*** Opening ENTRIES PROVIDED ***

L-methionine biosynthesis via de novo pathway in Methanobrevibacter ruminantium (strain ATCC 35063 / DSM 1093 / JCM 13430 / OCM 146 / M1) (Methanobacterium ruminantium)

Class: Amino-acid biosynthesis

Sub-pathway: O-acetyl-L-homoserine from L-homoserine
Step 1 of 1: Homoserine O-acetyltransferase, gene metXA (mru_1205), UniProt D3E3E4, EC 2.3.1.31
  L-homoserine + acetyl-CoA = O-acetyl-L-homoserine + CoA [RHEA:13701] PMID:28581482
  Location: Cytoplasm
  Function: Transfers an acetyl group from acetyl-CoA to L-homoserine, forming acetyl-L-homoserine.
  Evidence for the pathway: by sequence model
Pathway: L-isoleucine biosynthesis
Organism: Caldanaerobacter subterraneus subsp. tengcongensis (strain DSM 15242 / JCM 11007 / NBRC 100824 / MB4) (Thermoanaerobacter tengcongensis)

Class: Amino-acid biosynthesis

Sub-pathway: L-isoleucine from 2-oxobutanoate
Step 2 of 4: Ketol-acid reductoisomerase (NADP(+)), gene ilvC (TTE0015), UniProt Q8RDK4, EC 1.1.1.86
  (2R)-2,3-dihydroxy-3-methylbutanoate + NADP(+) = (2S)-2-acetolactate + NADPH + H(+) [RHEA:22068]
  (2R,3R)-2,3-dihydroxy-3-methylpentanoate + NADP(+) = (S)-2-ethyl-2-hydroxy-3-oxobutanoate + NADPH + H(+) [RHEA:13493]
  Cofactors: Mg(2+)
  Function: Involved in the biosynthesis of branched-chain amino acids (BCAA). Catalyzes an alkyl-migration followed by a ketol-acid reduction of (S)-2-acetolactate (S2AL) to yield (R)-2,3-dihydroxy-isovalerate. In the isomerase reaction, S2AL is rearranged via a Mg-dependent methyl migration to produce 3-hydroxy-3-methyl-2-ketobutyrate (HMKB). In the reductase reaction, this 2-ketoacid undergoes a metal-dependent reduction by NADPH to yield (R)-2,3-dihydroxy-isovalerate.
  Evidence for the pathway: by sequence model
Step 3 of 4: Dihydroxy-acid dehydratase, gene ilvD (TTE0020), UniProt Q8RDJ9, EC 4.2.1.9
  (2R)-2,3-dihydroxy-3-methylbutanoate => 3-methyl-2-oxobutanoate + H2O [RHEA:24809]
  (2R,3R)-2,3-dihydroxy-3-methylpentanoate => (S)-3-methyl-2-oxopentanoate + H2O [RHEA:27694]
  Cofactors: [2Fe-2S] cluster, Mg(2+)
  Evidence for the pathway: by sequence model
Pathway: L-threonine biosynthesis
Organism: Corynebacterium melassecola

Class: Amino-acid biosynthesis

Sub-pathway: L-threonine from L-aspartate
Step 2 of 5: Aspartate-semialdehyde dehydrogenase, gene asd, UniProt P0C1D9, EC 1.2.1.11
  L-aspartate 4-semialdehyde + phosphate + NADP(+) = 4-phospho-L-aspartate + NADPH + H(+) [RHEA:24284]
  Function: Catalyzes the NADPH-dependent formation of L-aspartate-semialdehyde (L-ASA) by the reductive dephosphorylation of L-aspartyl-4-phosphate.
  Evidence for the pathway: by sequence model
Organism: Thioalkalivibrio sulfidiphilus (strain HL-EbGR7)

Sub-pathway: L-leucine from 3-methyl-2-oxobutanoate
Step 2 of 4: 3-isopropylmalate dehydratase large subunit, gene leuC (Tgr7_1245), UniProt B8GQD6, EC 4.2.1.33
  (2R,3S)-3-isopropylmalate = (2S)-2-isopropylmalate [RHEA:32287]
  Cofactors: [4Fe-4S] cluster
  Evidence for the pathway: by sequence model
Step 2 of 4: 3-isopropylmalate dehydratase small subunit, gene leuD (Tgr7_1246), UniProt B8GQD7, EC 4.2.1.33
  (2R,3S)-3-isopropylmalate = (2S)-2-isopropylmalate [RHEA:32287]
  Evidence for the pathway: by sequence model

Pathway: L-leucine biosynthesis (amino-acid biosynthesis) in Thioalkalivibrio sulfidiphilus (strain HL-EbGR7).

*** Closing ENTRIES PROVIDED ***
*** Opening ENTRIES PROVIDED ***

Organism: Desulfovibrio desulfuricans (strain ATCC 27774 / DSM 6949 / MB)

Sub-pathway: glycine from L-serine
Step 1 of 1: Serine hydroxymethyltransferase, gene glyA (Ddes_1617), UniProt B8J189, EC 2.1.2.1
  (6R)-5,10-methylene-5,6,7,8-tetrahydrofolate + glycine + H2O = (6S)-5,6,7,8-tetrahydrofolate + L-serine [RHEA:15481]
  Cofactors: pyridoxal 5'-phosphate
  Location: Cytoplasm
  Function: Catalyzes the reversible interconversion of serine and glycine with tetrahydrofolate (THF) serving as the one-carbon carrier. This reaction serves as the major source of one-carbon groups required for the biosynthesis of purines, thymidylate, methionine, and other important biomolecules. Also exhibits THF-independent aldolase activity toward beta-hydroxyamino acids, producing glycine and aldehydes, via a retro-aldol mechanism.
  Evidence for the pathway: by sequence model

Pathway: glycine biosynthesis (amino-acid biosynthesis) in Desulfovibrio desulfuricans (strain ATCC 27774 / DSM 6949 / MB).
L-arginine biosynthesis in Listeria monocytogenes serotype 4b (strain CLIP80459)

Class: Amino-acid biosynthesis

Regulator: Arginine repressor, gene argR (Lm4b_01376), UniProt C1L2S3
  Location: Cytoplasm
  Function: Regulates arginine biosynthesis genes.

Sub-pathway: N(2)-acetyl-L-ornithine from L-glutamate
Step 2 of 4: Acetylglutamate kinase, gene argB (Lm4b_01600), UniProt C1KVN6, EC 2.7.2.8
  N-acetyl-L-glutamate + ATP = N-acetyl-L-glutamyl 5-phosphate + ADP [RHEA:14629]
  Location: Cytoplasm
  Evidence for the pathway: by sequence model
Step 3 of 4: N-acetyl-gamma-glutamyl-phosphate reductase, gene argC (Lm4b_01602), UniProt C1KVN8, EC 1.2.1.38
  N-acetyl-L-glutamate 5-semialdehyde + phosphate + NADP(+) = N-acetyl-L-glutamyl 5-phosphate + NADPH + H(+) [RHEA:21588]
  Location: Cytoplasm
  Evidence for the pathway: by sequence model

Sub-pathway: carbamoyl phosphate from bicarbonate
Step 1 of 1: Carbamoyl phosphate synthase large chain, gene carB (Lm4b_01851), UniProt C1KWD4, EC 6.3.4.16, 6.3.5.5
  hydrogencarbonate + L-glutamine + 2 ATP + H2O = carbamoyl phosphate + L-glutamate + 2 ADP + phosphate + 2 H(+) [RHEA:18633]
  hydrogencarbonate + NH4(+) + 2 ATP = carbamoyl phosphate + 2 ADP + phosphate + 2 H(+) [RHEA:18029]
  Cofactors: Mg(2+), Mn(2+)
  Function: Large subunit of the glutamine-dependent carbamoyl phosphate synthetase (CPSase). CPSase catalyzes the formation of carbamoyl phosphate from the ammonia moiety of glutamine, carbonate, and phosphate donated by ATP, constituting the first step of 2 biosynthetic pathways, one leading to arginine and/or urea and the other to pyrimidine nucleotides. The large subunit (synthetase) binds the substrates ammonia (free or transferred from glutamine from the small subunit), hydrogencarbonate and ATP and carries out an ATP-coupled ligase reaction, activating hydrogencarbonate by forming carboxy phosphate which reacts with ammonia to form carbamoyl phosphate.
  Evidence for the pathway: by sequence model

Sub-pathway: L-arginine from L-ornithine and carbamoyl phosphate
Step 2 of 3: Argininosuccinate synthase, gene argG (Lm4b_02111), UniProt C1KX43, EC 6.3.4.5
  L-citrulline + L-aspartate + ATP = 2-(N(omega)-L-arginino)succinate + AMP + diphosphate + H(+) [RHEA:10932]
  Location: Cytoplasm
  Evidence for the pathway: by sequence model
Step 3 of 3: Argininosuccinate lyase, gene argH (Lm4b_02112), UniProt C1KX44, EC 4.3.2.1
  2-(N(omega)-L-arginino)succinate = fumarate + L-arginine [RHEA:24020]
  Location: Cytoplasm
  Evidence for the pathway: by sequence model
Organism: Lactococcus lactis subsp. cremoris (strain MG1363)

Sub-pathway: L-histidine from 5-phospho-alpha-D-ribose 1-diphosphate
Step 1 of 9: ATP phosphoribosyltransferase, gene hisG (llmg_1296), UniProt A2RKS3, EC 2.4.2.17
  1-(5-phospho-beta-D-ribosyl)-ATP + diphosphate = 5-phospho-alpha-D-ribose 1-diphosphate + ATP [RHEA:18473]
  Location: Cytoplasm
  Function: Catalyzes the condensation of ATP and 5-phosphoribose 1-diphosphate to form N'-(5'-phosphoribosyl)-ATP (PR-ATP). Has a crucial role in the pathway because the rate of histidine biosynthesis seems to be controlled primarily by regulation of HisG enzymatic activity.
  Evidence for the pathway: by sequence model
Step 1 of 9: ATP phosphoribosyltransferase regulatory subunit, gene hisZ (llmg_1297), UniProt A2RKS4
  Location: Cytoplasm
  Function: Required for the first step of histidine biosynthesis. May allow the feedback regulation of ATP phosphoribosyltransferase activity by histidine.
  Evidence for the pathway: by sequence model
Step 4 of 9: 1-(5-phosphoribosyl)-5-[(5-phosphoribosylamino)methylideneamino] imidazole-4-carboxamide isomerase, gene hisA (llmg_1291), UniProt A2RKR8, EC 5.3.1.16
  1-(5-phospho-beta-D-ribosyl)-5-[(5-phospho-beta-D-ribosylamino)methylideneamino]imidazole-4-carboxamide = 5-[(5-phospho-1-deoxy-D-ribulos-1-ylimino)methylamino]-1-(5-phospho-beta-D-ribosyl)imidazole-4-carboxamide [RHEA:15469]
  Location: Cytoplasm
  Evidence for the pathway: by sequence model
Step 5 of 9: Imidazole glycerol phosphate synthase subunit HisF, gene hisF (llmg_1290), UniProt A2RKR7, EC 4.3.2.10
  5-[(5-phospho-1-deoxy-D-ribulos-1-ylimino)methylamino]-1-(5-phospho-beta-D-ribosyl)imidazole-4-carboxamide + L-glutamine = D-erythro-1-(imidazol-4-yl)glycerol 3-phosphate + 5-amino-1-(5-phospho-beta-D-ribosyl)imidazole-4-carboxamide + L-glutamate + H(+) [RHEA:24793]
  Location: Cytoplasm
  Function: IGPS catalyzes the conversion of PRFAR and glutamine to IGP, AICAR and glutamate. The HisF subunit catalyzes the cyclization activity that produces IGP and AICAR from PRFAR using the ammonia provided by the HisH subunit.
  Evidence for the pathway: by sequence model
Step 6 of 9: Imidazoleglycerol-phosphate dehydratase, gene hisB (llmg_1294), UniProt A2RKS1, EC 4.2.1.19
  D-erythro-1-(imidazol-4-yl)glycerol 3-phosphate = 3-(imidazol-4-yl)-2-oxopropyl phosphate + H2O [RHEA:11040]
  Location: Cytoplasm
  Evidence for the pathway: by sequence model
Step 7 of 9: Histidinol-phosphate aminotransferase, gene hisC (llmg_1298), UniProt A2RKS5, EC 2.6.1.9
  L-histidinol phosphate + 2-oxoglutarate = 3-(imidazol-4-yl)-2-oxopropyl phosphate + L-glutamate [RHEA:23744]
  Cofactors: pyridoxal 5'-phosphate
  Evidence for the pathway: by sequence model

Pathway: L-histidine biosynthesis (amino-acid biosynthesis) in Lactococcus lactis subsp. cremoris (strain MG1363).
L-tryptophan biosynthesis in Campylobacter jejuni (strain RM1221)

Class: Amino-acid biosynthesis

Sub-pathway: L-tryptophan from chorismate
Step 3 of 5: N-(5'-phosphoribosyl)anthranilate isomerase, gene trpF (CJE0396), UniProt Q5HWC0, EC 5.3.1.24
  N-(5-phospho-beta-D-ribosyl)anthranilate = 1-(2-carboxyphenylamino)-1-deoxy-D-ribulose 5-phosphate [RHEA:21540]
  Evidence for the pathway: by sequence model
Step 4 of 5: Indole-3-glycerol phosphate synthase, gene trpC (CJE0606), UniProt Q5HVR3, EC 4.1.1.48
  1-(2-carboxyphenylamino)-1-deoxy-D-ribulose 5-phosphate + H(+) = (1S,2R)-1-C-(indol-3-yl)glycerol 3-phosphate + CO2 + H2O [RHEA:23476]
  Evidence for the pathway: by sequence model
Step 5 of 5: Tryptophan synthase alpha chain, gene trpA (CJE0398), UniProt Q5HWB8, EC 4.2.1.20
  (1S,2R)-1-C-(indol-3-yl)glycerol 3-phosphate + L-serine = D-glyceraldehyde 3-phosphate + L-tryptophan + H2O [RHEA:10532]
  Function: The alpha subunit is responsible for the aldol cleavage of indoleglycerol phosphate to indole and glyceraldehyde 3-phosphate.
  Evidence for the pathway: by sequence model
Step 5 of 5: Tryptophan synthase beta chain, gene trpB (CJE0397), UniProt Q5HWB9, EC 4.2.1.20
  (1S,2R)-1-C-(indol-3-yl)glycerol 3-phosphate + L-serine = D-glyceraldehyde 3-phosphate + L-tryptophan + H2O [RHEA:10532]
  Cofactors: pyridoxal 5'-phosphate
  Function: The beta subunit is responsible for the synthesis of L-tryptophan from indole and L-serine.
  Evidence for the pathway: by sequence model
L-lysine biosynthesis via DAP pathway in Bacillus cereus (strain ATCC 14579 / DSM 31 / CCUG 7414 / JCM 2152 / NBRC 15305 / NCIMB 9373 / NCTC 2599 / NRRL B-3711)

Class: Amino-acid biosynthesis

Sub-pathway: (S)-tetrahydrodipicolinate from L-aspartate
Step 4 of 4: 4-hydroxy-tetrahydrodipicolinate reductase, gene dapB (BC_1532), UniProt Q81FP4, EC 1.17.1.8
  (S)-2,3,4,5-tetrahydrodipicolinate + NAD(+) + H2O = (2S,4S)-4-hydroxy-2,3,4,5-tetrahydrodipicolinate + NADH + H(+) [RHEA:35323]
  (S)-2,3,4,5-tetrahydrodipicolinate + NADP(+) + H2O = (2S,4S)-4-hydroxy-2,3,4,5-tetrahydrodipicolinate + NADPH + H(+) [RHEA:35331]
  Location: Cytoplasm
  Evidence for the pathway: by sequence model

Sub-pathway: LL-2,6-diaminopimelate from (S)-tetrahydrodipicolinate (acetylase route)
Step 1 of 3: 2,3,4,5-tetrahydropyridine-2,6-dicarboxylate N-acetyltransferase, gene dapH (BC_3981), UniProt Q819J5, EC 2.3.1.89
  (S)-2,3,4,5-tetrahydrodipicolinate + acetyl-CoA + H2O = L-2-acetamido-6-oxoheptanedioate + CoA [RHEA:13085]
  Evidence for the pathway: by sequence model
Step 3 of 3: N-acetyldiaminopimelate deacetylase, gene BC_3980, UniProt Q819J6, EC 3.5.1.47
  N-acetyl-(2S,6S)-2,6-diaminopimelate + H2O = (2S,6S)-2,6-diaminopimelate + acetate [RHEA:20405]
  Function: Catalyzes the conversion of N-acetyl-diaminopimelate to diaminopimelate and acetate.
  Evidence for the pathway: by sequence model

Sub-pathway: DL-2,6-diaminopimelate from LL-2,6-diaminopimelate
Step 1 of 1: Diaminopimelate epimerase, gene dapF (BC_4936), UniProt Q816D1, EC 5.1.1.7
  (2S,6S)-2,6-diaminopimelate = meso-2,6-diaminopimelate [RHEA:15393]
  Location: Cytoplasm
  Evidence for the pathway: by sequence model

*** Closing ENTRIES PROVIDED ***

◆ ASSIGNMENT
Look above for the line with "Pathway: glycine biosynthesis"; retype exactly that line, every line after it up to the line with "Function: Regulates arginine", and that line too, nothing else.

◆ RESPONSE AREA
Pathway: glycine biosynthesis (amino-acid biosynthesis) in Desulfovibrio desulfuricans (strain ATCC 27774 / DSM 6949 / MB).
L-arginine biosynthesis in Listeria monocytogenes serotype 4b (strain CLIP80459)

Class: Amino-acid biosynthesis

Regulator: Arginine repressor, gene argR (Lm4b_01376), UniProt C1L2S3
  Location: Cytoplasm
  Function: Regulates arginine biosynthesis genes.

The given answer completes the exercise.